Он потянулся за брусникою.
– Вы не понимаете? – сказал Шестов. – Он в моей квартире вел себя безобразно. Я ему это и написал.
– Нет, позвольте, – сердито возразил Гомзин, – вы должны сказать, чем вы оскорбились. Иначе, помилуйте, что же это будет?
– Да, конечно, – сказал Оглоблин, – нам надо знать, мы все-таки по поручению… ну, и все такое. А то что ж пороть горячку из-за пустяков.
– Да вы какое именно поручение имеете? – досадливо спросил Шестов.
– Да вот, – объяснил Гомзин, – Алексей Иваныч очень раздражен и желает получить от вас объяснение письма.

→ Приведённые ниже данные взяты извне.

manganese (III) meso-tetrakis(N-ethylpyridinium-2-yl)porphyrin
Homo sapiens, Comparative Toxicogenomics Database, MeSH C431023

Interactions in context:
- manganese (III) meso-tetrakis(N-ethylpyridinium-2-yl)porphyrin inhibits the reaction [[Silicon Dioxide co-treated with ferric chloride] results in increased expression of IL1B mRNA] (PMID 28512001)
- manganese (III) meso-tetrakis(N-ethylpyridinium-2-yl)porphyrin inhibits the reaction [[Silicon Dioxide co-treated with ferric chloride] results in increased expression of TNF mRNA] (PMID 28512001)

Effects on cell and tissue processes:
- manganese (III) meso-tetrakis(N-ethylpyridinium-2-yl)porphyrin inhibits the reaction [Particulate Matter results in increased cell population proliferation], in Pulmonary Alveoli, Epithelial Cells, Cell Line, Tumor (PMID 16455839)
- manganese (III) meso-tetrakis(N-ethylpyridinium-2-yl)porphyrin inhibits the reaction [Vehicle Emissions results in increased cell population proliferation], in Pulmonary Alveoli, Epithelial Cells, Cell Line, Tumor (PMID 16455839)
- manganese (III) meso-tetrakis(N-ethylpyridinium-2-yl)porphyrin inhibits the reaction [[Silicon Dioxide co-treated with ferric chloride] results in increased lipid catabolic process], in Monocytes, Cell Line, Tumor (PMID 28512001)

– Какое ж ему объяснение? Ведь он оскорбил, а не я.
– Да что тут валандаться! – решительно сказал Оглоблин. – Вы на дуэль вызываете?
«А что, – подумал Шестов, – желаю ли я с ним драться, с этим?.. Фи, гадость какая!»
Брезгливо поморщился и ответил:
– Это, кажется, понятно. Уж это от него зависит принять вызов, или извиниться, или еще что выбрать.